**What the task requires:** The answer should consist solely of the lines from the first one below through the line containing "Paper: PMC3797768", copied exactly.

**Exercise input:**
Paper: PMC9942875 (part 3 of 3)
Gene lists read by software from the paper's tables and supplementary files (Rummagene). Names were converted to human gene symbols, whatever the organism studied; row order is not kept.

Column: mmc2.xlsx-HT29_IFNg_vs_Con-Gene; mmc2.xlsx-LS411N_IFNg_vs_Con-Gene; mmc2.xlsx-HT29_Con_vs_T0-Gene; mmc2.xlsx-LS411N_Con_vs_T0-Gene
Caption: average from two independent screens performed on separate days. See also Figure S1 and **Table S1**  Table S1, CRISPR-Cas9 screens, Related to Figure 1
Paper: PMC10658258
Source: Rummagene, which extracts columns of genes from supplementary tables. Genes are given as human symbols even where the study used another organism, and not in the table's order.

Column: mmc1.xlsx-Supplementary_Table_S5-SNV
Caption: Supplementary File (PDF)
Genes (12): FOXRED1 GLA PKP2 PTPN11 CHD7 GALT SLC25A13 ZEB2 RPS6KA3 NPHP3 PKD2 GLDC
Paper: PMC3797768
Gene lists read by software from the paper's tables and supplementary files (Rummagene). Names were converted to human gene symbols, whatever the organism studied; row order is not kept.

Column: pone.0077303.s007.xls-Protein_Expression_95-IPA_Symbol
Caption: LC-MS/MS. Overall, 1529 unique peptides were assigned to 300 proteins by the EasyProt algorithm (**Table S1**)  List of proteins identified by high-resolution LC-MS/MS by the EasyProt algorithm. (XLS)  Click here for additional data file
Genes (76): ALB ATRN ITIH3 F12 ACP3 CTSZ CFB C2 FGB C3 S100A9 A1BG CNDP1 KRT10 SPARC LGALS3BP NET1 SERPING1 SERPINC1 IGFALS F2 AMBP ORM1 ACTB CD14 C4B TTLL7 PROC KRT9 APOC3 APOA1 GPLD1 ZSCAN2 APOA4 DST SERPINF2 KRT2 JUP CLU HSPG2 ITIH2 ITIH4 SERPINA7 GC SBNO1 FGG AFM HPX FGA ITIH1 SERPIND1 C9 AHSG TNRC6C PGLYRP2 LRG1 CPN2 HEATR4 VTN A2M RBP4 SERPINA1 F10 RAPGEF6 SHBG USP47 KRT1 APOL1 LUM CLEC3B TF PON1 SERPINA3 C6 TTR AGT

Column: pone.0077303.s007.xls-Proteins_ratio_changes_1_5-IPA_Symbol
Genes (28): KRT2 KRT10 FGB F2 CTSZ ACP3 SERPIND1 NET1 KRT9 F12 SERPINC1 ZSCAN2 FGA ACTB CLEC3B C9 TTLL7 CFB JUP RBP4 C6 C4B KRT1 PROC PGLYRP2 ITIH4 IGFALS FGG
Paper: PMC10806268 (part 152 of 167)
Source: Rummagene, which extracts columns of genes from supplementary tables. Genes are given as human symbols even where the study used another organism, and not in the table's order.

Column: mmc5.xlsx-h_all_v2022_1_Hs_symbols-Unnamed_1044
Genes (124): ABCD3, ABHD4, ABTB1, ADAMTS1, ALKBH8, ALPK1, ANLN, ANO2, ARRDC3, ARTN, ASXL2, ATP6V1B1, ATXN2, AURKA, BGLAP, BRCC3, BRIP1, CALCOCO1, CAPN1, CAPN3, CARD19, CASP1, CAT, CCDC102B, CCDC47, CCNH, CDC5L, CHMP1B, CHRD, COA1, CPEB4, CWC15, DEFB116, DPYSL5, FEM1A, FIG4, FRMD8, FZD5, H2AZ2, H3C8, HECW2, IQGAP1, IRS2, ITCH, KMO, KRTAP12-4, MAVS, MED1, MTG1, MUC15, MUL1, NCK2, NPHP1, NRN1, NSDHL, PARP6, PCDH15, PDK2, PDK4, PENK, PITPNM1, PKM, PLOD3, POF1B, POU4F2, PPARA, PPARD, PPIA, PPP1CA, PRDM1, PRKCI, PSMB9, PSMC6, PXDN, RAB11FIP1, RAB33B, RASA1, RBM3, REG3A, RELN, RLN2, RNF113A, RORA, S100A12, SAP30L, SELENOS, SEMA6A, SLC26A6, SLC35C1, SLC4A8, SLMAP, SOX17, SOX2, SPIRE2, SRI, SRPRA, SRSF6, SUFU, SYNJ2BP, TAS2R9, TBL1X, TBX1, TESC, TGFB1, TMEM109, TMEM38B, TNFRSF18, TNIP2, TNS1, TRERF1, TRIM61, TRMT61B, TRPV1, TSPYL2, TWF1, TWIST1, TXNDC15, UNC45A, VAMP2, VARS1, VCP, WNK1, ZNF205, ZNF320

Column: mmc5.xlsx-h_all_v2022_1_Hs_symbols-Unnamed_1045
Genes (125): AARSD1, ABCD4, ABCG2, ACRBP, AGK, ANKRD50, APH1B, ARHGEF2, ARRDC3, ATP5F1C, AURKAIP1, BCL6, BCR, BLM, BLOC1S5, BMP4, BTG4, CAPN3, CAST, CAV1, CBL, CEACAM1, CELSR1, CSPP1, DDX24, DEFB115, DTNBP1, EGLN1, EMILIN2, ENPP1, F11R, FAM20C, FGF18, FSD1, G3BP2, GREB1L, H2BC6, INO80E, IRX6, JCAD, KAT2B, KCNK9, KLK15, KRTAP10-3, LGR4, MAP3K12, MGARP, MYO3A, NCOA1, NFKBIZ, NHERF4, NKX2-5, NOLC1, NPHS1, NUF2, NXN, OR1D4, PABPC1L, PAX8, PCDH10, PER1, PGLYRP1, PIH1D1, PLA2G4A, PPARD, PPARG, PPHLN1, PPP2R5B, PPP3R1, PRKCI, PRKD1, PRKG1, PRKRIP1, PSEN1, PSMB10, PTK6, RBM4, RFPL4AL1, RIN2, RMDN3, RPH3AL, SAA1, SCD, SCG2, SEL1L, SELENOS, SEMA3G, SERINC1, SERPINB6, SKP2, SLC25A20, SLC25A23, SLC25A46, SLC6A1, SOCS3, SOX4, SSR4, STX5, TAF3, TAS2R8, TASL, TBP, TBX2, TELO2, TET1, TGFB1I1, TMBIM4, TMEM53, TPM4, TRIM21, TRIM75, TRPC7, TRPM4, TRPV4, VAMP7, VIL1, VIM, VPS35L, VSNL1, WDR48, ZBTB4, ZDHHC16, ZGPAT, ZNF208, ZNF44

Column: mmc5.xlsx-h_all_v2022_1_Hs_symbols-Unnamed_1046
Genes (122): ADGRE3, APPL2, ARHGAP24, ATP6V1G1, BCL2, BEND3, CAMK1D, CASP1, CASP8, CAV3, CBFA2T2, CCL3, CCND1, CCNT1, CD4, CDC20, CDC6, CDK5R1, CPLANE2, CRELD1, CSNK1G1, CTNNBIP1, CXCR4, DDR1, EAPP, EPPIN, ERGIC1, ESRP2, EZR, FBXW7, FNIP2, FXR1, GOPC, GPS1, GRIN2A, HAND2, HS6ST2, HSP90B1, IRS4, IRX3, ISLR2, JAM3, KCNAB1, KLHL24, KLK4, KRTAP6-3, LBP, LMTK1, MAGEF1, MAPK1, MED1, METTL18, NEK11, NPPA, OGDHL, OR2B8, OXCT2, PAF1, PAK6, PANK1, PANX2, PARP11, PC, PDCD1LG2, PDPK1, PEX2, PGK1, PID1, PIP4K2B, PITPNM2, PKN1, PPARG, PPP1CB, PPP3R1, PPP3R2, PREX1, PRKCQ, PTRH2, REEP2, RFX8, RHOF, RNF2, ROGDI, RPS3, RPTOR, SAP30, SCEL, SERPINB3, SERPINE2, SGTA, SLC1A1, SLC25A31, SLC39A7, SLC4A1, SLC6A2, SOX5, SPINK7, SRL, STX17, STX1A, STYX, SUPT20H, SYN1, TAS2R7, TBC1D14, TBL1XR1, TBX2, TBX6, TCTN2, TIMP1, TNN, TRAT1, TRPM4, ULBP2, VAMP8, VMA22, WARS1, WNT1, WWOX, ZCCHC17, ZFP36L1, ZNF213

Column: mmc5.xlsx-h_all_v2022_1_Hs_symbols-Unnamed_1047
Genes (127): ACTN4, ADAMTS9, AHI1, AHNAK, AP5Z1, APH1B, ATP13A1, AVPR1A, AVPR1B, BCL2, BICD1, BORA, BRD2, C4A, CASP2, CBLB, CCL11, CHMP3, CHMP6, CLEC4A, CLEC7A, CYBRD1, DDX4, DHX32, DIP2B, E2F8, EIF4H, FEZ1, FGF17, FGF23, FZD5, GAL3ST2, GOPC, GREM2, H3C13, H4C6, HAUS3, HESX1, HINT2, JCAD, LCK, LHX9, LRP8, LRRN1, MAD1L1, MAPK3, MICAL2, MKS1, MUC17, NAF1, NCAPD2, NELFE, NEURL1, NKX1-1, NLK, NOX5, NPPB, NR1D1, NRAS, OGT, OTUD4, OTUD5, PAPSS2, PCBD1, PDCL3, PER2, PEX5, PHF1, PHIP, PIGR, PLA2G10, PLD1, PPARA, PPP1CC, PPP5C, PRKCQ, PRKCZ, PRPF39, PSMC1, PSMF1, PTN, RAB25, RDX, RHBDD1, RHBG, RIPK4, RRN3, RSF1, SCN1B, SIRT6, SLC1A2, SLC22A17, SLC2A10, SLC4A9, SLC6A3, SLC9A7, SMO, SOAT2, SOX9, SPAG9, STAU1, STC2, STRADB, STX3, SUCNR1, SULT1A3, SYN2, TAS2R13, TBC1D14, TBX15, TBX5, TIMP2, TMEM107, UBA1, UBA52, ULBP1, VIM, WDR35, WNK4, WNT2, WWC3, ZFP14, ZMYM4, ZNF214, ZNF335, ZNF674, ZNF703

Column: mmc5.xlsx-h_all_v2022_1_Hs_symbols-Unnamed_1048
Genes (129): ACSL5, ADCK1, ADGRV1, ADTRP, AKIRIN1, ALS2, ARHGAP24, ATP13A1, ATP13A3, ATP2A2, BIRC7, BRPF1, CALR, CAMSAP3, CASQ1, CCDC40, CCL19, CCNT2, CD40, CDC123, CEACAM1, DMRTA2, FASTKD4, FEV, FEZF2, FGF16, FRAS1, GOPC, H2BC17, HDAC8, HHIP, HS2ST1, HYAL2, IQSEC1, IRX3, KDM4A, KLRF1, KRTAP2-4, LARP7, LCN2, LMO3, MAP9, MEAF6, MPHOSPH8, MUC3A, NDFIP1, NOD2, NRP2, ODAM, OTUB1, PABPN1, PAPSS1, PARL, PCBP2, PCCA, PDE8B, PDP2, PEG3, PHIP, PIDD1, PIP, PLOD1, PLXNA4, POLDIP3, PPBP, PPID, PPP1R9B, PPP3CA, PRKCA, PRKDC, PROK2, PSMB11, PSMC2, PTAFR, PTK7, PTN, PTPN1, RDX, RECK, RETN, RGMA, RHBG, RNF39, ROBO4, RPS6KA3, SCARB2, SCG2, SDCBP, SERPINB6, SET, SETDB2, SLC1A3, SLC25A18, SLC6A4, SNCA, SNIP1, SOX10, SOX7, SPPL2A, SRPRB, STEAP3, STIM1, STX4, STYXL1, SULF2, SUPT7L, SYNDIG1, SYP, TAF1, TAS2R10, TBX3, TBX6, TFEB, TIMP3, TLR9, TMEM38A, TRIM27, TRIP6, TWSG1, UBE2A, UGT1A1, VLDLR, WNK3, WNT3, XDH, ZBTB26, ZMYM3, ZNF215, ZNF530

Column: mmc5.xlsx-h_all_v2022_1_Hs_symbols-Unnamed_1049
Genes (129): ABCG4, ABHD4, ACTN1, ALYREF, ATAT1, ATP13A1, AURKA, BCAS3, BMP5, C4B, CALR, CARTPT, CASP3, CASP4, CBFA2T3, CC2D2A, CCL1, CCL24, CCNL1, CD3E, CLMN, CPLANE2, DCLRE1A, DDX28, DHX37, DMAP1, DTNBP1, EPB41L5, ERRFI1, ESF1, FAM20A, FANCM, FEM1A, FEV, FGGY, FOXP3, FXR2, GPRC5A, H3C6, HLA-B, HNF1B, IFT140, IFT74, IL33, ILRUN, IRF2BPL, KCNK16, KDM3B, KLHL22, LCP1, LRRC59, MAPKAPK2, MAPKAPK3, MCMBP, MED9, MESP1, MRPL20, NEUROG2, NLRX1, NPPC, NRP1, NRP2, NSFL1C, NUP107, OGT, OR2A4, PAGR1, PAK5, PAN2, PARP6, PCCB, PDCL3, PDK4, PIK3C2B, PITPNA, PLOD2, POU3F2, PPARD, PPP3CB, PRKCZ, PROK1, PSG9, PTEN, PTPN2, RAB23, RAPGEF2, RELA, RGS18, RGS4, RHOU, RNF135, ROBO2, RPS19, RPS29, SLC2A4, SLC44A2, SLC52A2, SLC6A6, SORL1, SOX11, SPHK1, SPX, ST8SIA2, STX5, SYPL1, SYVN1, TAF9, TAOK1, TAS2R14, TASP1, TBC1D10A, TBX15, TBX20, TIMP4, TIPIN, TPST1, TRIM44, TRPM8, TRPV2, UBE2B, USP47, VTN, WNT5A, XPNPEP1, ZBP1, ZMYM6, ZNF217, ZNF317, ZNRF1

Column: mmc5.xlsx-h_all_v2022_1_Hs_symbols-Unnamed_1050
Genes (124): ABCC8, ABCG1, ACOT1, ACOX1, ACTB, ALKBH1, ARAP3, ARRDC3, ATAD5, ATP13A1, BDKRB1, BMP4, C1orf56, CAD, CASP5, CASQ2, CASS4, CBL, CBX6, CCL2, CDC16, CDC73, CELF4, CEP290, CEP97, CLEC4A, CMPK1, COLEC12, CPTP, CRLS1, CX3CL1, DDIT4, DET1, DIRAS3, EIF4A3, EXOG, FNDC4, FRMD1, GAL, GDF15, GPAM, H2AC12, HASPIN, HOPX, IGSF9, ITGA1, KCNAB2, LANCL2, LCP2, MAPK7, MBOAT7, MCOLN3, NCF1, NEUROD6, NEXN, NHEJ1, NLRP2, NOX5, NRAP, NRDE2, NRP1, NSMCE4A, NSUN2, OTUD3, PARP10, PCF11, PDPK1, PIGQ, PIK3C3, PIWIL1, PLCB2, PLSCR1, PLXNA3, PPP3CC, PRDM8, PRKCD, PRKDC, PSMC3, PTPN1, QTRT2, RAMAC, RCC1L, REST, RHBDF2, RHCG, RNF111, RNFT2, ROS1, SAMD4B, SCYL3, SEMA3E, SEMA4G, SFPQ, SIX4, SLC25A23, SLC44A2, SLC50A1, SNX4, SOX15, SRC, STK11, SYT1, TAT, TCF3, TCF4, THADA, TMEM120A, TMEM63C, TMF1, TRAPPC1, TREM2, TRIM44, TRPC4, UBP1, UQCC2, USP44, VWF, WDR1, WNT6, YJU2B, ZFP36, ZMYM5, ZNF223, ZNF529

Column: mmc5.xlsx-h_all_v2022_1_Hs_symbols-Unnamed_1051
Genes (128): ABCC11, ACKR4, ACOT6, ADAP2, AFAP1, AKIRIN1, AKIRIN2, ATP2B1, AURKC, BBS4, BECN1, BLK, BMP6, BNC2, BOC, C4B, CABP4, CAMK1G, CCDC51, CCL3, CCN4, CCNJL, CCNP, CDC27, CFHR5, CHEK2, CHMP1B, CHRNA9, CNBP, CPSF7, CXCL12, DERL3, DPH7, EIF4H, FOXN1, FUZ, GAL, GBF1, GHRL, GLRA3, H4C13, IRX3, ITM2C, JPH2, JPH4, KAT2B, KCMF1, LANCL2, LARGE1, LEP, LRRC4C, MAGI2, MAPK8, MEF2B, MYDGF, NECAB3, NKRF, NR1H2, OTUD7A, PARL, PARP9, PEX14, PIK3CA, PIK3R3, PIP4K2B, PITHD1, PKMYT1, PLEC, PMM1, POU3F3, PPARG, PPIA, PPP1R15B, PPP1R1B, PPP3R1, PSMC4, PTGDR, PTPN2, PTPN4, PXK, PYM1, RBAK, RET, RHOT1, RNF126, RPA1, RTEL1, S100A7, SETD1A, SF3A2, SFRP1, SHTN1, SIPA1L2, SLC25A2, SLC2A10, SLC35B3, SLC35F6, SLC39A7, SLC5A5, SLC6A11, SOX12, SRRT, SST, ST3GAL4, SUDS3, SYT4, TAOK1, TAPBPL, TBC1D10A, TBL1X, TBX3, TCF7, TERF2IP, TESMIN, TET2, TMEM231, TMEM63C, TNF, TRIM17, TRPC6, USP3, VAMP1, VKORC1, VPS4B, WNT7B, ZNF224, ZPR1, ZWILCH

**Response to the exercise:**
Paper: PMC9942875 (part 3 of 3)
Gene lists read by software from the paper's tables and supplementary files (Rummagene). Names were converted to human gene symbols, whatever the organism studied; row order is not kept.

Column: mmc2.xlsx-HT29_IFNg_vs_Con-Gene; mmc2.xlsx-LS411N_IFNg_vs_Con-Gene; mmc2.xlsx-HT29_Con_vs_T0-Gene; mmc2.xlsx-LS411N_Con_vs_T0-Gene
Caption: average from two independent screens performed on separate days. See also Figure S1 and **Table S1**  Table S1, CRISPR-Cas9 screens, Related to Figure 1
Paper: PMC10658258
Source: Rummagene, which extracts columns of genes from supplementary tables. Genes are given as human symbols even where the study used another organism, and not in the table's order.

Column: mmc1.xlsx-Supplementary_Table_S5-SNV
Caption: Supplementary File (PDF)
Genes (12): FOXRED1 GLA PKP2 PTPN11 CHD7 GALT SLC25A13 ZEB2 RPS6KA3 NPHP3 PKD2 GLDC
Paper: PMC3797768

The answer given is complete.